Wisdom from Engineering Managers

As I continue figuring out the work to manage engineers, I’ve asked other, more experienced and better managers to give me whatever advice and commentary they have on a job that’s both less discussed and less defined.

Here is what they said:

  • Learn how to manage projects. It’s not a formal part of the job description, but managers have to pick up the slack. Mundane tasks like bug triage and iteration plans are tedious, but necessary to run a team.
  • Find feedback between the lines. Whatever metric or heuristic that may have worked when my output was just code no longer apply when my output is a function of the output of my team. Find feedback however I am able.
  • Earn the respect of my reports. The practical difference in a manager who is also an engineer and one who’s only a human manager is that the former can relate, reason, and discuss engineering problems. That both of us speak within the same occupational framework allows for a much higher chance of mentorship and growth for both parties, but it only manifests when reports respond to the technical expertise of the manager. That said, it does not mean managers have to double as technical leads; architectural direction should still be determined by the team.
  • Figure out how to say no. Focus is a good business strategy, and it applies equally well to engineering teams as it does to businesses. I am the external interface to my team, and it’s on me to set the balance between tech debt, foundational work, internal projects, and external requirements. Project prioritization should become a core competency.
  • Grow the team. For healthy companies, recruiting is a shared responsibility for everyone in the organization, but engineering managers have both the authority and the need to expand our teams. Not only is it slightly easier to get initial contact, we also have the breadth to really explain the work, the culture, and the projects across the company.

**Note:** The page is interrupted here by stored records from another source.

Chlorophyll biosynthesis in Olea europaea

Class: Porphyrin-containing compound metabolism. Proteins placed by automatic annotation (unreviewed entries).

Other members. Genes: IPPI (J9XH60)
Propanoate degradation in Halomonas elongata DSM 2581

Class: Organic acid metabolism. Proteins placed by automatic annotation (unreviewed entries).

Member: aconitate hydratase (EC 4.2.1.3); 2-methylcitrate dehydratase (EC 4.2.1.79). Genes: prpD (HELO_1742, E1V863)
  citrate = D-threo-isocitrate [RHEA:10336]
  (2S,3S)-2-methylcitrate = 2-methyl-cis-aconitate + H2O [RHEA:17725]
Member: aconitate hydratase (EC 4.2.1.3); 2-methylisocitrate dehydratase (EC 4.2.1.99). Genes: acnB (HELO_2437, E1VC51)
  citrate = D-threo-isocitrate [RHEA:10336]
  (2S,3R)-3-hydroxybutane-1,2,3-tricarboxylate = 2-methyl-cis-aconitate + H2O [RHEA:17941]
Member: methylisocitrate lyase (EC 4.1.3.30). Genes: prpB (HELO_1740, E1V861)
  (2S,3R)-3-hydroxybutane-1,2,3-tricarboxylate = pyruvate + succinate [RHEA:16809]
Propanoate degradation in Devosia soli

Class: Organic acid metabolism. Proteins placed by automatic annotation (unreviewed entries).

Member: methylisocitrate lyase (EC 4.1.3.30). Genes: VW35_19645 (A0A0F5L2U3)
  (2S,3R)-3-hydroxybutane-1,2,3-tricarboxylate = pyruvate + succinate [RHEA:16809]
Propanoate degradation in Streptomyces eurocidicus

Class: Organic acid metabolism. Proteins placed by automatic annotation (unreviewed entries).

Member: aconitate hydratase (EC 4.2.1.3). Genes: acnA (AF335_15585, A0A2N8NVY9)
  citrate = D-threo-isocitrate [RHEA:10336]
Member: methylisocitrate lyase (EC 4.1.3.30). Genes: AF335_20265 (A0A2N8NTL4)
  (2S,3R)-3-hydroxybutane-1,2,3-tricarboxylate = pyruvate + succinate [RHEA:16809]
Member: 3-isopropylmalate dehydratase (EC 4.2.1.33). Genes: leuC (AF335_29865, A0A2N8NNX0)
  (2R,3S)-3-isopropylmalate = (2S)-2-isopropylmalate [RHEA:32287]
Propanoate degradation in Micromonospora matsumotoense

Class: Organic acid metabolism. Proteins placed by automatic annotation (unreviewed entries).

Member: aconitate hydratase (EC 4.2.1.3). Genes: GA0070216_101142 (A0A1C4U027)
  citrate = D-threo-isocitrate [RHEA:10336]
Member: 3-isopropylmalate dehydratase (EC 4.2.1.33). Genes: leuC (GA0070216_106127, A0A1C4YEX9)
  (2R,3S)-3-isopropylmalate = (2S)-2-isopropylmalate [RHEA:32287]
Organism: Sediminicurvatus halobius. Proteins placed by automatic annotation (unreviewed entries).

Member: aconitate hydratase (EC 4.2.1.3); 2-methylcitrate dehydratase (EC 4.2.1.79). Genes: prpD (DEM34_13185, A0A2U2MZV0)
  citrate = D-threo-isocitrate [RHEA:10336]
  (2S,3S)-2-methylcitrate = 2-methyl-cis-aconitate + H2O [RHEA:17725]
Member: methylisocitrate lyase (EC 4.1.3.30). Genes: prpB (DEM34_13175, A0A2U2MZK9)
  (2S,3R)-3-hydroxybutane-1,2,3-tricarboxylate = pyruvate + succinate [RHEA:16809]

Pathway: propanoate degradation (organic acid metabolism) in Sediminicurvatus halobius.
Propanoate degradation in Halospina denitrificans

Class: Organic acid metabolism. Proteins placed by automatic annotation (unreviewed entries).

Member: methylisocitrate lyase (EC 4.1.3.30). Genes: prpB (DES49_2380, A0A4R7JNM3)
  (2S,3R)-3-hydroxybutane-1,2,3-tricarboxylate = pyruvate + succinate [RHEA:16809]
Member: 2-methylcitrate dehydratase (EC 4.2.1.79). Genes: DES49_2382 (A0A4R7JQC6)
  (2S,3S)-2-methylcitrate = 2-methyl-cis-aconitate + H2O [RHEA:17725]
Propanoate degradation in Bradyrhizobium neotropicale

Class: Organic acid metabolism. Proteins placed by automatic annotation (unreviewed entries).

Member: methylisocitrate lyase (EC 4.1.3.30). Genes: AXW67_02660 (A0A176ZG47)
  (2S,3R)-3-hydroxybutane-1,2,3-tricarboxylate = pyruvate + succinate [RHEA:16809]
Propanoate degradation in Arthrobacter echini

Class: Organic acid metabolism. Proteins placed by automatic annotation (unreviewed entries).

Member: aconitate hydratase (EC 4.2.1.3). Genes: E8P82_07230 (A0A4S5E5E7), FQ377_11805 (A0A5D0XMW5)
  citrate = D-threo-isocitrate [RHEA:10336]
Member: methylisocitrate lyase (EC 4.1.3.30). Genes: prpB (E8P82_13885, A0A4S5E0S2), prpB (FQ377_09330, A0A5D0XQ29)
  (2S,3R)-3-hydroxybutane-1,2,3-tricarboxylate = pyruvate + succinate [RHEA:16809]
Member: 3-isopropylmalate dehydratase (EC 4.2.1.33). Genes: leuC (E8P82_09865, A0A4S5E487), leuC (FQ377_06270, A0A5D0XSL5)
  (2R,3S)-3-isopropylmalate = (2S)-2-isopropylmalate [RHEA:32287]
Propanoate degradation in Geodermatophilus siccatus

Class: Organic acid metabolism. Proteins placed by automatic annotation (unreviewed entries).

Member: aconitate hydratase (EC 4.2.1.3). Genes: SAMN05660642_00777 (A0A1G9MUC1), SAMN05660642_02034 (A0A1G9RR42)
  citrate = D-threo-isocitrate [RHEA:10336]
Member: 3-isopropylmalate dehydratase (EC 4.2.1.33). Genes: leuC (SAMN05660642_00113, A0A1G9KR38)
  (2R,3S)-3-isopropylmalate = (2S)-2-isopropylmalate [RHEA:32287]
Grik3
Organism: Mus musculus (translated from human by orthology)
Identifier: B1AS29
Protein name: Glutamate receptor ionotropic, kainate 3

Regulation collected from pathway and interaction resources:
1. Trim28 (Transcription intermediary factor 1-beta) regulates transcription of Grik3 [PAZAR; PMID 17542650]
- ATP [cytosol] + H2O [cytosol] + Butanesulfonate [extracellular space] -> ADP [cytosol] + H+ [cytosol] + Phosphate [cytosol] + Butanesulfonate [cytosol]. Butanesulfonate transport via ABC system, encoded by WP_026925742.1 and WP_035758987.1 and WP_081683699.1.
- ATP [cytosol] + Calcium [cytosol] + H2O [cytosol] -> ADP [cytosol] + H+ [cytosol] + Phosphate [cytosol] + Calcium [extracellular space]. Calcium efflux  via ABC system (EC 3.6.3, 3.6.3.8), encoded by WP_035757131.1.
- Calcium [cytosol] + H+ [extracellular space] <-> H+ [cytosol] + Calcium [extracellular space]. Calcium transport inout via proton antiporter, no gene assigned.
- ATP [cytosol] + Cadmium [cytosol] + H2O [cytosol] -> ADP [cytosol] + H+ [cytosol] + Phosphate [cytosol] + Cadmium [extracellular space]. Cadmium transport out via ABC system (EC 3.6.3.46), encoded by WP_035757450.1 or WP_077684793.1.
- Cadmium [cytosol] + H+ [extracellular space] + Potassium [extracellular space] -> H+ [cytosol] + Potassium [cytosol] + Cadmium [extracellular space]. Cadminum transport out via antiport, encoded by WP_026928467.1.
- ATP [cytosol] + H2O [cytosol] + Choline [extracellular space] -> ADP [cytosol] + Choline [cytosol] + H+ [cytosol] + Phosphate [cytosol]. Choline transport via ABC system, encoded by WP_026927859.1 and WP_035759194.1 and WP_051215558.1 and WP_081684164.1.
- H+ [cytosol] + 2 Chloride [extracellular space] <-> 2 Chloride [cytosol] + H+ [extracellular space]. Chloride transport via proton antiport (2:1) (periplasm), no gene assigned.
- ATP [cytosol] + H2O [cytosol] + L-Carnitine [extracellular space] -> ADP [cytosol] + L-Carnitine [cytosol] + H+ [cytosol] + Phosphate [cytosol]. L-carnitine transport via ABC system, encoded by WP_026927859.1 and WP_035759194.1 and WP_051215558.1 and WP_081684164.1.
- ATP [cytosol] + H2O [cytosol] + Crotonobetaine [extracellular space] -> ADP [cytosol] + Crotonobetaine [cytosol] + H+ [cytosol] + Phosphate [cytosol]. Crotonobetaine transport in via ABC system, no gene assigned.
- Cys-Gly [extracellular space] + H+ [extracellular space] -> Cys-Gly [cytosol] + H+ [cytosol]. Cys Gly transport in via symport, no gene assigned.
- H+ [extracellular space] + Diacetyl [cytosol] -> H+ [cytosol] + Diacetyl [extracellular space]. Diacetyl transport out via proton antiport, no gene assigned.
- ATP [cytosol] + H2O [cytosol] + Ethanesulfonate [extracellular space] -> ADP [cytosol] + H+ [cytosol] + Phosphate [cytosol] + Ethanesulfonate [cytosol]. Ethanesulfonate transport via ABC system, encoded by WP_026925742.1 and WP_035758987.1 and WP_081683699.1.
- ATP [cytosol] + H2O [cytosol] + Fe2+ [extracellular space] -> ADP [cytosol] + Fe2+ [cytosol] + H+ [cytosol] + Phosphate [cytosol]. Iron (II) transport via ABC system, encoded by WP_026927380.1 or WP_035757212.1 or (WP_026926990.1 and WP_051215031.1).
- ATP [cytosol] + H2O [cytosol] + Fe3+ [extracellular space] -> ADP [cytosol] + Fe3+ [cytosol] + H+ [cytosol] + Phosphate [cytosol]. Iron (III) transport via ABC system (EC 3.6.3.30), encoded by WP_026926990.1 and WP_051215031.1.
- Fe3+ [extracellular space] -> Fe3+ [cytosol]. Ferric iron uptake, plasma membrane, encoded by WP_051215022.1.
- H+ [extracellular space] + Folate [extracellular space] <-> H+ [cytosol] + Folate [cytosol]. Folate transport via proton simport, no gene assigned.
- D-Fructose [periplasm] + H+ [periplasm] -> D-Fructose [cytosol] + H+ [cytosol]. D-fructose transport in via proton symport (periplasm), encoded by WP_035759417.1.
- Phosphoenolpyruvate [cytosol] + Galactitol [extracellular space] -> Galactitol 1-phosphate [cytosol] + Pyruvate [cytosol]. Galactitol transport via PEP:Pyr PTS, no gene assigned.
Pentose and glucuronate interconversions in Bifidobacterium animalis ERR2221385
Subsystem of AGORA2 Bifidobacterium animalis ERR2221385, a genome-scale metabolic model of Bifidobacterium animalis ERR2221385, version 2.01. It holds 3 reactions and 3 genes.

reaction | equation | compartment | EC | gene rule | PMID
ARAI: L-arabinose isomerase | L-arabinose ⇌ L-Ribulose | cytosol | 5.3.1.4 | ERR2221385.contigs.RAST.CDS.35 | -
RBP4E: L-ribulose-phosphate 4-epimerase | L-Ribulose 5-phosphate ⇌ D-xylulose 5-phosphate(2-) | cytosol | 5.1.3.4 | ERR2221385.contigs.RAST.CDS.34 | -
XYLI1: xylose isomerase | aldehydo-D-xylose ⇌ D-xylulose | cytosol | 5.3.1.5 | ERR2221385.contigs.RAST.CDS.16 | -

Genes: ERR2221385.contigs.RAST.CDS.35, ERR2221385.contigs.RAST.CDS.34, ERR2221385.contigs.RAST.CDS.16
Pathway: Novobiocin biosynthesis - Flavobacterium ammonificans
KEGG pathway fao00401
Organism: Flavobacterium ammonificans (Prokaryotes > Bacteria > Bacteroidota > Flavobacterium)
Class: Metabolism > Biosynthesis of other secondary metabolites

Reactions
- L-Tyrosine <=> 3-(4-Hydroxyphenyl)pyruvate. L-Tyrosine + 2-Oxoglutarate <=> 3-(4-Hydroxyphenyl)pyruvate + L-Glutamate (R00734, EC 2.6.1.1, 2.6.1.9). Catalysed by aspartate aminotransferase: aspC1 (SHINM13_01680), aspC2 (SHINM13_20510); histidinol-phosphate aminotransferase: hisC (SHINM13_16900).
- Prephenate => 3-(4-Hydroxyphenyl)pyruvate. Prephenate + NAD+ <=> 3-(4-Hydroxyphenyl)pyruvate + CO2 + NADH + H+ (R01728, EC 1.3.1.12). Catalysed by prephenate dehydrogenase: tyrA (SHINM13_09250).
Ptpra
Organism: Mus musculus (translated from human by orthology)
Modification: dephosphorylation
Protein name: Receptor-type tyrosine-protein phosphatase alpha

Substrates and sites (the sources may list a subunit or partner of the modifying enzyme):
- Fyn: Tyr528 [HPRD; PMID 8980254, 9535845]; Tyr531 [DEPOD, HPRD; PMID 9535845, 15588985, 8980254]
- Lyn: Tyr397 [SIGNOR; PMID 15537644]
- Ptpra: Tyr790 [DEPOD, HPRD; PMID 7518772]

If this is not an explicit job requirement, it’s still very much implied and expected.

Quite a list, huh?

One thing that I’m trying to get used to is the sheer amount of work management entails. Whereas (good) code will happily run on its own when I go home for the evening, communication is 24-hours a day, and necessarily tailored to the situation and people involved. Not only that, the volume, if left unchecked and unbounded, consumes nights and weekends and vacations indiscriminately.

When everything falls in place and my team just executes, it’s one of the greatest feelings in the world.